A toxic substance is capable of causing death or serious injury -- hence the skull and crossbones on labels of poisonous materials. Many people wear antiperspirant to avoid odor and wetness, but some people worry that using antiperspirant could be toxic to the body.
Antiperspirants are a common defense against embarrassing underarm wetness and the unpleasant aroma caused by odor-producing bacteria. By temporarily blocking sweat ducts, antiperspirants are able to reduce the amount of perspiration produced, which means less sweat in the underarm area [source: International Hyperhidrosis Society].

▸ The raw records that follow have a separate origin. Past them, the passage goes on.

Path2Models BMID000000141802: Carbon fixation in photosynthetic organisms
Organism: Yersinia pestis KIM10+
20 reactions and 21 genes.
The model assigns no subsystems; reactions are grouped by the KEGG pathway of their KEGG reaction. Arrows are two-way because the pipeline did not curate directions.

1. D-fructose-1,6-bisphosphate D-glyceraldehyde-3-phosphate-lyase (glycerone-phosphate-forming), EC 4.1.2.13
   D-fructofuranose 1,6-bisphosphate(4-) <=> D-glyceraldehyde 3-phosphate + glycerone phosphate  (intracellular)
   Genes: y3307 or y3869
   KEGG R01068, R01070

2. D-glyceraldehyde-3-phosphate:NAD+ oxidoreductase (phosphorylating), EC 1.2.1.12, 1.2.1.13, 1.2.1.59
   H(+) + NADH(2-) + 3-phosphonato-D-glyceroyl phosphate(4-) <=> D-glyceraldehyde 3-phosphate + NAD(+) + phosphate  (intracellular)
   Genes: y2165
   KEGG R01061

3. D-glyceraldehyde-3-phosphate aldose-ketose-isomerase, EC 5.3.1.1
   glycerone phosphate <=> D-glyceraldehyde 3-phosphate  (intracellular)
   Genes: y0052
   KEGG R01015

4. Sedoheptulose-7-phosphate:D-glyceraldehyde-3-phosphate glycolaldehyde transferase, EC 2.2.1.1
   sedoheptulose 7-phosphate(2-) + D-glyceraldehyde 3-phosphate <=> D-xylulose 5-phosphate(2-) + D-ribose 5-phosphate  (intracellular)
   Genes: y3310
   KEGG R01641

5. D-ribose-5-phosphate aldose-ketose-isomerase, EC 5.3.1.20, 5.3.1.6
   D-ribulose 5-phosphate(2-) <=> D-ribose 5-phosphate  (intracellular)
   Genes: y0837 or y2892 or y3302
   KEGG R01056

6. D-Ribulose-5-phosphate 3-epimerase, EC 5.1.3.1
   D-xylulose 5-phosphate(2-) <=> D-ribulose 5-phosphate(2-)  (intracellular)
   Genes: y3938
   KEGG R01529

7. ATP:D-ribulose-5-phosphate 1-phosphotransferase, EC 2.7.1.19
   H(+) + D-ribulose 1,5-bisphosphate(4-) + ADP <=> D-ribulose 5-phosphate(2-) + ATP  (intracellular)
   Genes: y3959
   KEGG R01523

8. D-Fructose 6-phosphate:D-glyceraldehyde-3-phosphate glycolaldehyde transferase, EC 2.2.1.1
   D-xylulose 5-phosphate(2-) + D-erythrose 4-phosphate(2-) <=> D-glyceraldehyde 3-phosphate + beta-D-fructofuranose 6-phosphate(2-)  (intracellular)
   Genes: y3310
   KEGG R01067, R01830

9. D-glyceraldehyde-3-phosphate:NADP+ oxidoreductase (phosphorylating), EC 1.2.1.13, 1.2.1.59
   H(+) + 3-phosphonato-D-glyceroyl phosphate(4-) + NADPH <=> NADP(+) + D-glyceraldehyde 3-phosphate + phosphate  (intracellular)
   Genes: y2165
   KEGG R01063

10. (S)-Malate:NADP+ oxidoreductase(oxaloacetate-decarboxylating), EC 1.1.1.38, 1.1.1.39, 1.1.1.40, 4.1.1.3
   CO(2) + pyruvate + NADPH <=> NADP(+) + (S)-malate  (intracellular)
   Genes: y1449
   KEGG R00216

11. (S)-malate:NAD+ oxidoreductase, EC 1.1.1.299, 1.1.1.37, 1.1.1.38
   H(+) + NADH(2-) + oxaloacetate <=> NAD(+) + (S)-malate  (intracellular)
   Genes: y0668
   KEGG R00342

12. (S)-malate:NAD+ oxidoreductase (decarboxylating), EC 1.1.1.38, 1.1.1.39, 1.1.1.40, 4.1.1.3
   NAD(+) + (S)-malate <=> NADH(2-) + CO(2) + pyruvate  (intracellular)
   Genes: y2658 or y1449
   KEGG R00214

13. ATP:oxaloacetate carboxy-lyase (transphosphorylating;phosphoenolpyruvate-forming), EC 4.1.1.49
   CO(2) + ADP + phosphoenolpyruvate <=> ATP + oxaloacetate  (intracellular)
   Genes: y3918 or y0308
   KEGG R00341

14. L-Aspartate:2-oxoglutarate aminotransferase, EC 2.6.1.1
   oxaloacetate + L-glutamate <=> 2-oxoglutarate + L-aspartate(1-)  (intracellular)
   Genes: y2760 or y1628
   KEGG R00355

15. L-Alanine:2-oxoglutarate aminotransferase, EC 2.6.1.2
   pyruvate + L-glutamate <=> 2-oxoglutarate + L-alanine zwitterion  (intracellular)
   Genes: y1628 or y2760
   KEGG R00258

16. phosphate:oxaloacetate carboxy-lyase (adding phosphate;phosphoenolpyruvate-forming), EC 4.1.1.31
   H(+) + oxaloacetate + phosphate <=> CO(2) + H2O + phosphoenolpyruvate  (intracellular)
   Genes: y0308 or y3918
   KEGG R00345

17. (S)-malate:NADP+ oxidoreductase, EC 1.1.1.299, 1.1.1.82
   H(+) + oxaloacetate + NADPH <=> NADP(+) + (S)-malate  (intracellular)
   Genes: y0668
   KEGG R00343

18. D-Fructose-1,6-bisphosphate 1-phosphohydrolase, EC 3.1.3.11
   H2O + D-fructofuranose 1,6-bisphosphate(4-) <=> beta-D-fructofuranose 6-phosphate(2-) + phosphate  (intracellular)
   Genes: y0048 or y0664 or y0059
   KEGG R00762, R04780

19. Sedoheptulose 1,7-bisphosphate D-glyceraldehyde-3-phosphate-lyase, EC 4.1.2.-, 4.1.2.13
   D-erythrose 4-phosphate(2-) + glycerone phosphate <=> sedoheptulose 1,7-bisphosphate(4-)  (intracellular)
   Genes: y3307 or y3869
   KEGG R01829

20. ATP:3-phospho-D-glycerate 1-phosphotransferase, EC 2.7.2.3
   3-phosphonato-D-glyceroyl phosphate(4-) + ADP <=> 3-phospho-D-glycerate + ATP  (intracellular)
   Genes: y3308
   KEGG R01512
[Further reactions]
Delta7-Avenasterol <=> 5-Dehydroavenasterol. Delta7-Avenasterol + 2 Ferrocytochrome b5 + Oxygen + 2 H+ <=> 5-Dehydroavenasterol + 2 Ferricytochrome b5 + 2 H2O (R07486, EC 1.14.19.20). Catalysed by Delta7-sterol 5-desaturase: Varpa_2527.
Episterol <=> 5-Dehydroepisterol. Episterol + 2 Ferrocytochrome b5 + Oxygen + 2 H+ <=> 5-Dehydroepisterol + 2 Ferricytochrome b5 + 2 H2O (R07491, EC 1.14.19.20). Catalysed by Delta7-sterol 5-desaturase: Varpa_2527.
3-Oxopropanoate <=> 3-Hydroxypropanoate. 3-Hydroxypropanoate + NADP+ <=> 3-Oxopropanoate + NADPH + H+ (R09289, EC 1.1.1.-). Catalysed by 3-hydroxypropanoate dehydrogenase: Varpa_2676.
3-Hydroxypropionyl-CoA <=> Propenoyl-CoA. 3-Hydroxypropionyl-CoA <=> Propenoyl-CoA + H2O (R03045, EC 4.2.1.17). Catalysed by enoyl-CoA hydratase: Varpa_5252.
Lathosterol <=> 7-Dehydrocholesterol. Lathosterol + 2 Ferrocytochrome b5 + Oxygen + 2 H+ <=> 7-Dehydrocholesterol + 2 Ferricytochrome b5 + 2 H2O (R07215, EC 1.14.19.20). Catalysed by Delta7-sterol 5-desaturase: Varpa_2527.
2-Hydroxymuconate <=> gamma-Oxalocrotonate (R03966, EC 5.3.2.6). Catalysed by 4-oxalocrotonate tautomerase: Varpa_0093, Varpa_5012.
2-Hydroxy-2,4-pentadienoate <=> 4-Hydroxy-2-oxopentanoate. 2-Hydroxy-2,4-pentadienoate + H2O <=> 4-Hydroxy-2-oxopentanoate (R02601, EC 4.2.1.80). Catalysed by 2-keto-4-pentenoate hydratase: Varpa_3109, Varpa_3162.
2-Hydroxy-5-methyl-cis,cis-muconate <=> 2-Oxo-5-methyl-cis-muconate (R05389, EC 5.3.2.6). Catalysed by 4-oxalocrotonate tautomerase: Varpa_0093, Varpa_5012.
3-Oxo-OPC8-CoA <=> OPC6-CoA. OPC6-CoA + Acetyl-CoA <=> CoA + 3-Oxo-OPC8-CoA (R07891, EC 2.3.1.16). Catalysed by acetyl-CoA acyltransferase: Varpa_0839, Varpa_2149.
3-Oxo-OPC6-CoA <=> OPC4-CoA. OPC4-CoA + Acetyl-CoA <=> CoA + 3-Oxo-OPC6-CoA (R07895, EC 2.3.1.16). Catalysed by acetyl-CoA acyltransferase: Varpa_0839, Varpa_2149.
3-Oxo-OPC4-CoA <=> (+)-7-Isojasmonic acid CoA. (+)-7-Isojasmonic acid CoA + Acetyl-CoA <=> CoA + 3-Oxo-OPC4-CoA (R07899, EC 2.3.1.16). Catalysed by acetyl-CoA acyltransferase: Varpa_0839, Varpa_2149.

One of the sweat-blocking ingredients found in many antiperspirants is aluminum, an element that's also found in drinking water, cooking utensils, antacids and beer [source: WebMD]. In recent years, questions have been raised about whether the aluminum in antiperspirants can be absorbed into the body and contribute to the development of breast cancer. Aluminum compounds, such as aluminum zirconium and aluminum chloride, have estrogen-like properties. Because estrogen can promote the growth of breast cancer tissue, there's concern that aluminum may have the same effect when absorbed through the skin [source: National Cancer Institute].
A 2007 study analyzed the breast tissue of 17 breast cancer patients to measure aluminum content. The researchers found that the outer regions of the breast, close to where antiperspirant would be applied, held higher levels of aluminum. While this may sound alarming, it's important to note that the aluminum content of healthy breast tissue wasn't tested [source: Medical News]. More studies are under way, but so far, researchers haven't found a definite link between aluminum and breast cancer [source: American Cancer Society].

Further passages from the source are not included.